Community Question: To Placebo or Not To Placebo With Your Wily Kids?
Ah, I think you parents will enjoy this particular question. I certainly did, when it came in from Jennifer a few days ago.
But first, any excuse I have to post adorable pictures I’ve taken of my nephews, I will. Let us see him illustrate the sneakiness of children by his disarming sideways glance:
He's thinking of a way to trick us. Believe it.
Here is the question for you guys:
Dear Crunchy Betty,
I need for you to come up with a way to deceive my kids. Yes, indeedy. So many nights during bedtime I get the “Mommy, my hand is aching” or “Mommy, my toe feels weird. I need medicine.”

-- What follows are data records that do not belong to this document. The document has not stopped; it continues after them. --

Other Amino Acid Metabolism in an organism or community that the file does not name
Subsystem of SRR9275233.asm1 (Gibbons-Lab/2021_microbiome_course_data), a genome-scale metabolic model of an organism or community that the file does not name. It holds 3 reactions and 2 genes.
The model file names no subsystems; reactions are grouped by the subsystem or pathway that their identifiers have in BiGG, VMH, KEGG or MetaCyc.

1. Amidase (AMID4), EC 3.5.1.4
   Acetamide + H2O => Acetate + Ammonium  (cytosol)
   Genes: k141_261_10
   Rhea 45048, 45049; KEGG R00321; MetaNetX MNXR95815

2. Choline dehydrogenase (CHOLD), EC 1.1.1.1
   Choline + NAD+ => Betaine aldehyde + H+ + NADH  (cytosol)
   Genes: k141_18_13
   Rhea 33051, 33052; KEGG R08557; MetaNetX MNXR96697

3. NH4OH dissociation (NH4OHDs)
   H+ + Ammonium hydroxide <=> H2O + Ammonium  (cytosol)
   MetaNetX MNXR101949
One subsystem of Lactobacillus oris DSM 4864 (Tjmoutinho/Lactobacillus), a genome-scale metabolic model of Limosilactobacillus oris DSM 4864: 12 reactions and 14 genes.
The model file names no subsystems; reactions are grouped by the subsystem or pathway that their identifiers have in BiGG, VMH, KEGG or MetaCyc.

- H2O + NADP + 4-Oxobutanoate → NADPH + Succinate + 2 H+ in the cytosol. Succinate-semialdehyde:NADP+ oxidoreductase (EC 1.2.1.16, 1.2.1.79), encoded by 1423779_._3_._peg_._1114 or 1423779_._3_._peg_._219.
- H2O + N-Acetyl-L-aspartate ⇌ Acetate + L-Aspartate in the cytosol. N-Acetyl-L-aspartate amidohydrolase (EC 3.5.1.15), encoded by 1423779_._3_._peg_._748.
- ATP + NH3 + L-Aspartate → PPi + AMP + 2 H+ + L-Asparagine in the cytosol. L-Aspartate:ammonia ligase (AMP-forming) (EC 6.3.1.1, 6.3.5.4), encoded by 1423779_._3_._peg_._1250.
- 2-Oxoglutarate + L-Aspartate ⇌ L-Glutamate + Oxaloacetate in the cytosol. L-Aspartate:2-oxoglutarate aminotransferase (EC 2.6.1.1), encoded by 1423779_._3_._peg_._1346.
- ATP + NH3 + L-Glutamate → ADP + Phosphate + L-Glutamine + H+ in the cytosol. L-Glutamate:ammonia ligase (ADP-forming) (EC 6.3.1.2), encoded by 1423779_._3_._peg_._1008.
- H2O + L-Glutamine → NH3 + L-Glutamate in the cytosol. L-Glutamine amidohydrolase (EC 3.5.1.2, 3.5.1.38, 6.3.5.4), encoded by 1423779_._3_._peg_._1742 or 1423779_._3_._peg_._1890.
- L-Glutamate + H+ → CO2 + GABA in the cytosol. L-glutamate 1-carboxy-lyase (4-aminobutanoate-forming) (EC 4.1.1.15), encoded by 1423779_._3_._peg_._722.
- ATP + L-Aspartate + Citrulline ⇌ PPi + AMP + 2 H+ + L-Argininosuccinate in the cytosol. L-Citrulline:L-aspartate ligase (AMP-forming) (EC 6.3.4.5), encoded by 1423779_._3_._peg_._278.
- L-Argininosuccinate ⇌ L-Arginine + Fumarate in the cytosol. 2-(Nomega-L-arginino)succinate arginine-lyase (fumarate-forming) (EC 4.3.2.1), encoded by 1423779_._3_._peg_._277.
- H2O + NAD + 4-Oxobutanoate → NADH + Succinate + 2 H+ in the cytosol. Succinate-semialdehyde:NAD+ oxidoreductase (EC 1.2.1.16, 1.2.1.24), encoded by 1423779_._3_._peg_._1114 or 1423779_._3_._peg_._219.
- H2O + 2 ATP + CO2 + NH3 ⇌ 2 ADP + Phosphate + 3 H+ + Carbamoylphosphate in the cytosol. Carbon-dioxide:ammonia ligase (ADP-forming,carbamate-phosphorylating) (EC 6.3.4.16, 6.3.4.16-), encoded by 1423779_._3_._peg_._580.
- H2O + NAD + L-Alanine ⇌ NADH + NH3 + Pyruvate + H+ in the cytosol. L-Alanine:NAD+ oxidoreductase (deaminating) (EC 1.4.1.1), encoded by 1423779_._3_._peg_._1565 or 1423779_._3_._peg_._344.

Subsystem: Alanine, aspartate and glutamate metabolism
filtered-Reactions.tbl (DriesClose/Validation-PaRMMoSaHN): dTDP-L-rhamnose biosynthesis
Organism: an organism or community that the file does not name
5 reactions and 3 genes.

1. dTTP:alpha-D-glucose-1-phosphate thymidylyltransferase, EC 2.7.7.24
   Glucose-1-phosphate + TTP <=> PPi + dTDPglucose  (cytosol)
   Genes: KDHFCO_01090

2. dTDPglucose 4,6-hydro-lyase, EC 4.2.1.46
   dTDPglucose => H2O + dTDP-4-oxo-6-deoxy-D-glucose  (cytosol)
   Genes: KDHFCO_01105

3. dTDP-4-dehydro-6-deoxy-D-glucose 3,5-epimerase, EC 5.1.3.13
   dTDP-4-oxo-6-deoxy-D-glucose <=> dTDP-4-oxo-L-rhamnose  (cytosol)

4. dTDP-6-deoxy-L-mannose:NADP+ 4-oxidoreductase, EC 1.1.1.133
   NADP + dTDP-rhamnose <=> H+ + NADPH + dTDP-4-oxo-L-rhamnose  (cytosol)
   Genes: KDHFCO_01110

5. dTDP-6-deoxy-L-mannose:NADP+ 4-oxidoreductase, EC 1.1.1.133
   NADP + GDP-L-rhamnose <=> H+ + NADPH + GDP-4-oxo-L-rhamnose  (cytosol)
   Genes: KDHFCO_01110

Genes: KDHFCO_01090, KDHFCO_01105, KDHFCO_01110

And so I need you to come up with a tonic that I can give them so they’ll be happy and go to sleep thinking they’ve taken some real medicine. I’m thinking honey, obviously, because it has to be more alluring than that grape-flavored kid’s Tylenol which, even to me, smells like children’s crack. And something else, so it looks like I made a real tonic for them. Perhaps some lavender?
I’ve got an elderberry-based cold tonic that they take but don’t LOVE so that’s out which is too bad since it gives the stuff a cool purple/red color.
My kids are four and six, so they can have pretty much any EO; obviously I’d like it to be something that I don’t have to worry about overdosing them with when they’ve got “pains” three nights in a row.
I feel you, Crunchy Betty, are up to this challenge.
Sleepless in the Southwest,
Giving Your Kids Placebos for “It Feels Kinda Weird”
Little did Jennifer know (at least until I emailed her and told her this was happening), I actually didn’t feel up to the challenge – personally. Little did she know, the legion of Crunchy Betties WERE.
I used to give placebos (sugar water) to my sister – the mother of that adorable child up there – when she was little. It was our one special thing, because I was 7-1/2 years older than her, and it was the only way I could get her to go to bed and leave me alone to do angsty, un-good-big-sister-like teenager stuff. (We have since overcome our vast age difference, and now she’s one of my favorite people in the world, even when I don’t give her sugar water.)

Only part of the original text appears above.